On the other hand, the weighted average real growth rate in defense spending of all our allies was projected to be the lowest it has ever been in 1982 (latest available)-between 1.0 percent and 2.1 percent, according to DOD. We have set the example you called for.

Why do you think the Europeans have failed to follow?

General ROGERS. Economic and political conditions in nations have certainly made it difficult for some of the Allies to follow the U.S. example. Beyond that, however, I continue to believe that the people of the Alliance must be accurately informed about the nature and the magnitude of the threat that the Warsaw Pact poses to their free and democratic societies. If this can be done, public opinion will demand that governments take the necessary actions to shore up defenses. In this context, then, it is a matter of education. In my opinion, some European leaders could be doing more in that regard.

Senator LEVIN. General, you have called for 4 percent annual real growth by each NATO nation. Why do you think they will be willing to spend that much if they don't even meet the three percent commitment?

General ROGERS. It is my view that, for NATO as a whole, an annual real increase of about four percent is needed if the Alliance is to fulfill its 1983-88 Force Goals.
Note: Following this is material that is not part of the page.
Column: Supplementary_Data3.xlsx-Sheet1-Table_SIII_Differentially_expressed_genes_co-expression_module_genes_and_genes_overlapping_between_them
Genes (1340): ABCA8, ABCC3, ABCC6, ABCC8, ABHD3, ABR, ABTB2, ABTB3, ACAA2, ACACB, ACAD8, ACAT1, ACBD7, ACOX2, ACRBP, ACSF2, ACSM5, ACSS1, ACTN1, ADAMTS14, ADAMTS5, ADAMTS9, ADCY1, ADCY8, ADCY9, ADIPOR2, ADK, ADM2, ADTRP, AGR2, AGRN, AGTR1, AHNAK2, AK4, AKT2, ALDH1A1, ALDH1A3, ALDH2, ALDH3B1, ALDH4A1, ALDH9A1, ALOX15B, ALOX5, AMIGO2, AMOT, ANAPC13, ANGPTL4, ANKEF1, ANKRD37, ANKRD46, ANKRD9, ANO6, ANXA1, ANXA2, ANXA3, ANXA6, APBA2, APOA1, AQP4, AR, ARAP1, ARF6, ARHGAP10, ARHGAP19, ARHGAP23, ARHGAP24, ARHGAP36, ARHGEF10L, ARHGEF2, ARHGEF26, ARHGEF38, ARHGEF40, ARL4A, ARL4D, ARMCX3, ARMCX6, ARRDC4, ARSJ, ASPNAT, ASRGL1, ATIC, ATP10A, ATP11A, ATP1B3, ATP6V0E2, AVPI1, AXIN2, AXL, B3GAT1, B3GNT3, B3GNT7, B3GNT9, B4GALNT3, B4GALT6, BAG3, BAIAP2, BAIAP3, BANK1, BASP1, BAZ1A, BCAP29, BCAS4, BCL2L1, BDH1, BEAN1, BEX1, BFSP1, BHLHE40, BID, BLACAT1, BMAL1, BMP1, BMP4, BMP8A, BMP8B, BNC1, BNIPL, BRINP1, BRINP2, BSPRY, BTG3, C15orf62, C16orf89, C17orf107, C19orf33, C1QL1, C1orf115, C1orf116, C1orf226, C20orf96, C2CD4A, C2CD4B, C3orf18, C4A, C4B, C6orf132, C8orf48, CA11, CA4, CABLES1, CACNA1H, CACNG4, CADPS2, CALR, CAMK1, CAMK1D, CAMK2D, CAMK2N1, CAPSL, CARNS1, CATSPER1, CBLN1, CBLN4, CCDC148, CCL13, CCL20, CCNA1, CCND1, CCND2, CD109, CD151, CD200, CD22, CD276, CD36, CD44, CD55, CD58, CD70, CD82, CDADC1, CDC42BPG, CDC42EP1, CDC42EP2, CDC42EP3, CDH22, CDH3, CDH4, CDH6, CDIP1, CDK5RAP2, CDKN1A, CDKN2B, CDO1, CDON, CEACAM6, CEBPA, CEBPG, CELF4, CENPV, CEP170B, CFAP96, CFH, CFI, CFL2, CGN, CGNL1, CHI3L1, CHN2, CHPT1, CHST14, CHST2, CIB4, CIMAP3, CITED1, CKB, CKMT2, CLCF1, CLCNKA, CLCNKB, CLDN1, CLDN10, CLDN16, CLDN2, CLDN23, CLDN3, CLDN7, CLIC5, CLIP2, CLIP3, CLN5, CLU, CMBL, CMTM8, CNTFR, COL13A1, COL23A1, COL8A1, COL8A2, COL9A3, COMP, COPZ2, CORO2A, CORO2B, COX8A, CPAMD8, CPNE4, CPT1A, CRB3, CREB5, CRELD1, CRELD2, CRLF1, CRLF2, CRTC1, CRYGN, CSRP2, CST2, CST4, CST5, CST6, CTDSPL, CTF1, CTSB, CTSC, CTSD, CTSH, CTTN, CTXN1, CWH43, CX3CL1, CXCL14, CXCL17, CXCL8, CXXC4, CXXC5, CYB561, CYCS, CYP17A1, CYP1B1, CYP26B1, CYP27B1, CYP2S1, CYP4B1, CYSLTR2, DAAM2, DAB2IP, DAPK2, DCBLD2, DCLK2, DCSTAMP, DCUN1D3, DDIT3, DDO, DEPDC1B, DGAT2, DHCR7, DHRS3, DHRS7, DIO1, DIO2, DIRAS1, DIRAS3, DKK2, DLC1, DLG4, DLX3, DMD, DMRT3, DNAI7, DNAJB11, DNALI1, DOCK3, DOCK5, DOK5, DOK7, DPP4, DPY19L1, DPY19L2, DPYSL3, DRAM1, DRAXIN, DSC2, DSC3, DST, DTX4, DUOX1, DUOXA2, DUSP14, DUSP5, DUSP6, DUSP8, EBAG9, EBF4, ECE1, ECHDC3, ECM1, EDA, EDA2R, EDARADD, EDN3, EEF1B2, EFHC2, EFNA1, EHD2, EHF, EIF2B2, ELAPOR1, ELF3, ELMO1, ELOVL6, ELOVL7, EMB, EMID1, EMP2, ENAH, ENC1, ENDOD1, ENO2, ENTPD1, ENTPD2, ENTREP2, EPB41L1, EPHA10, EPHA2, EPHB3, EPHX1, EPHX3, EPHX4, EPPK1, EPS8, EPS8L2, ERBB2, ERBB3, ERP27, ESAM, ESPN, ESRRA, ESYT3, ETHE1, ETNK2, ETV1, ETV5, EVA1A, EVPL, EYA2, F2RL1, F5, FA2H, FAAH2, FABP4, FADS2, FAM107A, FAM110B, FAM110C, FAM111A, FAM114A1, FAM117A, FAM167A, FAM171A2, FAM181A, FAM20A, FAM20C, FAM3C, FAM43A, FAM50B, FAM53B, FAM81A, FANCE, FAS, FAXC, FAXDC2, FBLN7, FBN2, FBN3, FBXO10, FBXO32, FBXO9, FCGBP, FCGRT, FDX1, FGF2, FGFBP1, FGFRL1, FHL1, FHOD3, FIBCD1, FKBP1A, FKBP4, FLII, FLRT3, FLVCR2, FN1, FNDC5, FOXA2, FOXJ1, FOXP4, FOXQ1, FREM2, FRMD3, FRMD4B, FRMD5, FSTL3, FTH1, FUCA1, FXYD3, FYN, FZD8, GAB2, GABBR2, GABRB2, GABRB3, GAL3ST3, GALNT10, GALNT12, GALNT7, GAP43, GAS6, GATA3, GATM, GBP3, GCNT4, GCSH, GDF15, GFOD2, GGCT, GJB3, GLDN, GLIS2, GLRB, GLS, GLT1D1, GMPPB, GNA14, GNAI1, GNAS, GNAZ, GOLGA7B, GOLGA8M, GOT1, GPAM, GPD1L, GPER1, GPR132, GPR153, GPR155, GPR160, GPR161, GPR173, GPR27, GPR83, GPRC5B, GPT2, GRAMD1B, GRB14, GRB7, GRHL1, GRHL3, GRIN2C, GSDMA, GSN, GSTM3, GTF2IRD1, GTF3C1, GXYLT2, HACL2, HBA2, HCN4, HERPUD1, HES1, HEY2, HGD, HHATL, HHEX, HIP1, HIRA, HK2, HLA-G, HLF, HMGA1, HMGA2, HMGN5, HPCAL4, HPSE, HRH1, HRK, HS6ST2, HS6ST3, HSD11B2, HSPB7, ICAM1, ICAM5, ID1, ID3, IDH1, IFIT5, IFNE, IFNLR1, IGBP1, IGDCC4, IGF2BP2, IGFBP6, IGFL2, IGSF1, IGSF3, IGSF9, IKBKE, IKZF2, IL11RA, IL17RD, IL18R1, IL1RAP, IL1RN, IL22RA1, IL23A, IL33R, IL36R, IL36RN, INAFM2, INF2, INHBB, INMT, INPP4A, INPP5J, INSL3, IQGAP2, IRAK1, IRAK2, IRS2, ISM1, ITGA2, ITGA3, ITGA7, ITGB4, ITGB5, ITGB6, ITM2A, ITPKC, ITPR1, IVD, IVL, JAZF1, JPH1, KATNAL2, KCNAB1, KCNIP3, KCNJ2, KCNK1, KCNK15, KCNK17, KCNK3, KCNK5, KCNN4, KCNQ1, KCNQ3, KCNS3, KCP, KCTD14, KCTD15, KCTD17, KCTD8, KIF5A, KL, KLC3, KLF15, KLF16, KLF5, KLHDC7A, KLHDC8A, KLHDC8B, KLHL2, KLHL3, KLK1, KLK10, KLK11, KLK13, KLK4, KLK6, KLK7, KLRG2, KNSTRN, KRT15, KRT17, KRT18, KRT19, KRT8, KRT80, KSR1, KY, L3MBTL4, LACTB2, LAD1, LAMA1, LAMA5, LAMB3, LAMC2, LAMP5, LCN2, LCN6, LDAF1, LDHB, LDHD, LDLR, LDLRAD3, LDOC1, LEMD1, LENG9, LGALS3, LGALSL, LGI3, LGMN, LIF, LIPG, LIPH, LLGL1, LMAN2L, LMNA, LMO3, LMO4, LNP1, LONRF2, LOX, LPAR1, LPAR5, LRG1, LRP4, LRRC75A, LRRK2, LRRN2, LSR, LTBP1, LTBP3, LURAP1L, LY6E, LY6G6C, LY75, LYNX1, MACC1, MACROD2, MAFF, MAG, MAMLD1, MANF, MAOB, MAP1A, MAP2, MAP3K8, MAP6, MAP7D1, MAPK13, MAPK8IP1, MAPKAPK3, MAPRE2, MAPRE3, MARCKSL1, MARVELD1, MARVELD3, MBIP, MBOAT2, MCTP2, MDH1B, MDK, ME1, MEAF6, MED13, MEDAG, MEGF6, MERTK, MET, MEX3A, MEX3D, MFAP2, MFGE8, MGAT3, MGAT4B, MGAT4C, MGST1, MICAL2, MIDN, MIEF2, MIOX, MISO1, MISP, MLEC, MLXIPL, MMD, MMP15, MMP16, MMP7, MPC1, MPPED2, MPZL2, MPZL3, MRC2, MREG, MRO, MSMO1, MST1R, MT1E, MT1F, MT1G, MT1H, MT1M, MT1X, MT2A, MTHFD1L, MTMR11, MTMR4, MTMR7, MTURN, MTUS1, MUC1, MUC20, MUC21, MVP, MXI1, MXRA8, MYBPH, MYCL, MYCN, MYH14, MYO1E, MYO1G, MYO3B, NAB2, NAGS, NALF2, NAMPT, NAP1L5, NAPSA, NAV1, NAV2, NCAM1, NCDN, NCMAP, NDRG2, NELL2, NET1, NEXN, NFE2L3, NFIA, NGEF, NGFR, NHERF1, NIPAL2, NLN, NMU, NOD1, NOVA1, NOX4, NPC1, NPC2, NPTXR, NQO1, NRCAM, NRIP1, NRP2, NT5C1A, NT5DC3, NT5E, NUAK2, NUCB2, NUDT11, NUDT16, NUDT17, NUPR1, NXN, OCIAD2, ODC1, OGDHL, OIT3, OLAH, OLFM2, OPLAH, OR2W3, OR4D10, ORMDL3, OSBPL10, OSGIN1, OSGIN2, OSMR, OTOS, P2RY2, PACSIN3, PAIP2B, PALM, PALM3, PAM, PAPLN, PAPSS1, PARD6B, PARP8, PBX3, PBX4, PBXIP1, PC, PCSK2, PDE4C, PDE5A, PDE7B, PDE8B, PDE9A, PDIA3, PDIA4, PDIA5, PDK3, PDLIM1, PDLIM4, PDP1, PDZRN4, PEA15, PEBP1, PEBP4, PELI1, PERP, PEX11A, PFKFB3, PGF, PGM2L1, PHEX, PHF13, PHLDB2, PHYH, PI4K2A, PIANP, PIR, PITPNC1, PKM, PKNOX2, PKP2, PKP4, PLA2G12B, PLA2G4F, PLAG1, PLAU, PLAUR, PLCD1, PLCD3, PLD3, PLEC, PLEKHA4, PLEKHA6, PLEKHB1, PLEKHG4, PLEKHN1, PLIN2, PLK3, PLRG1, PLXNA3, PLXNC1, PMAIP1, PMEPA1, PNMA1, PNP, PNPLA2, PNPLA4, PNPLA5, POLD1, POLI, PON2, POR, PORCN, POU2F3, PPARGC1A, PPIB, PPIC, PPIF, PPM1H, PPM1L, PPP1R13L, PPP1R1B, PPP1R3C, PPP1R3E, PRDM1, PRDX1, PREX2, PRICKLE1, PRICKLE2, PRKACB, PRKCA, PRKG1, PROS1, PROSER2, PRPH2, PRPSAP1, PRR15, PRR15L, PRR29, PRRG4, PRSS1, PRSS16, PRSS22, PRSS23, PRTFDC1, PSAT1, PSD3, PSORS1C1, PSPH, PTCHD4, PTGFRN, PTGS2, PTK2B, PTK7, PTPRE, PTPRG, PTPRU, PXMP4, PYGM, PYROXD2, QDPR, QPCT, QPRT, QSOX1, RAB11FIP4, RAB15, RAB27A, RAB6B, RAI1, RAI14, RAI2, RAMP1, RAP1GAP2, RARB, RARG, RASAL1, RASD2, RASGEF1A, RASGEF1B, RASGRF1, RBMS2, RBPMS2, RCAN2, RCC1, RDH11, RDH5, RGN, RGS16, RGS4, RHOBTB1, RHOBTB2, RHOBTB3, RHOU, RILPL1, RILPL2, RIMS2, RIMS4, RIPK2, RND1, RND2, RNF144A, RNF146, RNF150, RNF183, RNF212, RNF24, RNF39, RNF43, ROR1, RORC, RPRM, RPS4X, RRBP1, RSPH1, RSPH6A, RSPO4, RUNX1, RUNX2, RXRG, RYR1, S100A10, S100A11, S100A16, S100A2, S100A4, S100A6, SACK1A, SACK1G, SAMD11, SAMD4A, SAT1, SC5D, SCARA3, SCARB1, SCEL, SCG5, SCGB2A1, SCN2B, SCNN1A, SCPEP1, SCRIB, SDC3, SDC4, SDF2L1, SDK1, SEC11C, SEC14L2, SEL1L3, SELENBP1, SEMA3D, SEMA4C, SEMA4G, SERPINA1, SERPINB8, SERPINI1, SFN, SFRP1, SFTPB, SFXN3, SGCB, SGIP1, SGK1, SH2D4A, SH3BGR, SH3BP2, SH3PXD2B, SHC3, SHISA4, SHISA6, SHROOM4, SIGLEC15, SIGLEC6, SIPA1L2, SKIL, SLA, SLC15A2, SLC16A2, SLC16A4, SLC18B1, SLC1A5, SLC20A1, SLC22A31, SLC24A3, SLC25A20, SLC25A29, SLC25A33, SLC25A37, SLC25A38, SLC25A42, SLC26A4, SLC26A7, SLC27A2, SLC27A4, SLC27A6, SLC29A4, SLC2A1, SLC2A13, SLC2A3, SLC2A4, SLC30A2, SLC34A2, SLC35D2, SLC35F2, SLC35F3, SLC39A10, SLC39A11, SLC43A1, SLC46A3, SLC4A4, SLC5A8, SLC6A12, SLC6A20, SLC7A2, SLCO4A1, SLIT1, SLIT2, SLITRK4, SLPI, SMAD6, SMIM10, SMIM3, SNAP25, SNPH, SNRPN, SNTA1, SNX22, SNX25, SNX8, SOD3, SORBS2, SORCS2, SOWAHA, SOX4, SPAG5, SPATS2L, SPECC1, SPHK1, SPINT1, SPIRE2, SPOCK1, SPOCK2, SPRY1, SPTBN2, SPX, SQLE, SRPRB, SSBP2, SSC4D, SSTR3, SSX1, ST14, ST3GAL5, ST6GAL1, ST6GALNAC2, ST6GALNAC3, ST6GALNAC5, ST6GALNAC6, ST8SIA4, STAC, STAM, STARD4, STEAP4, STK26, STK32A, STK39, STK40, STMN3, STOM, STON2, STRA6, STRADB, STX2, STX3, STXBP1, STXBP6, SUCLG1, SULF2, SULT1C2, SULT2B1, SUSD1, SUSD4, SUSD5, SV2A, SYBU, SYN1, SYNDIG1, SYNE1, SYNGR1, SYNM, SYNPO, SYPL2, SYT1, SYT11, SYT12, SYT13, SYTL3, SYTL5, TACSTD2, TAGLN2, TANGO2, TBC1D2, TCEAL2, TCERG1L, TCF7L1, TCTA, TDRKH, TEAD3, TEAD4, TENM1, TESC, TFAP2C, TFF3, TGFA, TGFBR1, TGIF1, TGM1, THEM5, THEMIS2, THOC5, THRSP, TIAM1, TIMP1, TIPARP, TLCD2, TLN2, TM4SF1, TM4SF4, TMEM100, TMEM108, TMEM117, TMEM130, TMEM150C, TMEM163, TMEM178A, TMEM178B, TMEM184A, TMEM200A, TMEM215, TMEM217, TMEM220, TMEM229B, TMEM243, TMEM37, TMEM38A, TMEM38B, TMEM43, TMEM47, TMEM59L, TMEM63B, TMEM79, TMEM92, TMEM98, TMPRSS11E, TMPRSS2, TMPRSS3, TMPRSS4, TMPRSS6, TMSB15A, TMSB4X, TMT1B, TNC, TNFAIP8, TNFRSF10A, TNFRSF10B, TNFRSF10C, TNFRSF12A, TNFRSF1A, TNFRSF21, TNFSF15, TNFSF9, TNIK, TOMM34, TOP6BL, TP53INP2, TPBG, TPD52L1, TPMT, TPO, TPST1, TPST2, TREM1, TRIM14, TRIM16, TRIM29, TRIM45, TRIM63, TRNP1, TRO, TRPC5, TRPC6, TSC22D1, TSPAN13, TSPAN33, TSPAN5, TSPAN7, TTC39B, TTYH2, TUBA1A, TUBB6, TUSC1, TUSC3, TXNL1, TYRO3, UACA, UBB, UBE2E2, UBE2QL1, UBXN10, UCHL5, UCP2, UGT8, ULBP1, ULBP2, UNC5B, UNC5CL, UPP1, USP2, UST, VASN, VAT1, VAV3, VDAC3, VEGFA, VGLL1, VIPR1, VLDLR, VSTM2L, VSTM4, VWA5A, VWA7, WASF1, WFS1, WLS, WNT10A, WNT3, WNT4, WNT5A, WSCD2, WTIP, WWOX, XKRX, XPA, YBX3, YIPF1, ZBED3, ZBTB42, ZCCHC12, ZFTA, ZMAT3, ZMAT4, ZMYND12, ZNF114, ZNF22, ZNF319, ZNF589, ZNF860, ZNF883, ZNRF2, ZSWIM4, ZSWIM5, ZYX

That is an average for all NATO nations if the Force Goals are fully met; being an average, the percentage real increase per nation varies. If the people of our nations realize that for 1983 that real increase amounts to an average additional sacrifice of only $23 for every citizen in the Alliance (only $11 for each citizen in W. European allied nations) I believe they would consider such a sum reasonable and affordable, and a small added premium on an insurance policy for peace with freedom. Our challenge is getting the message across to the people on both sides of the Atlantic.


The subcommittee proceeded in open session at 10:20 a.m., in room SR-222, Russell Senate Office Building, Senator John W. Warner (chairman) presiding.

Present: Senators Warner, Jackson, Exon, and Levin.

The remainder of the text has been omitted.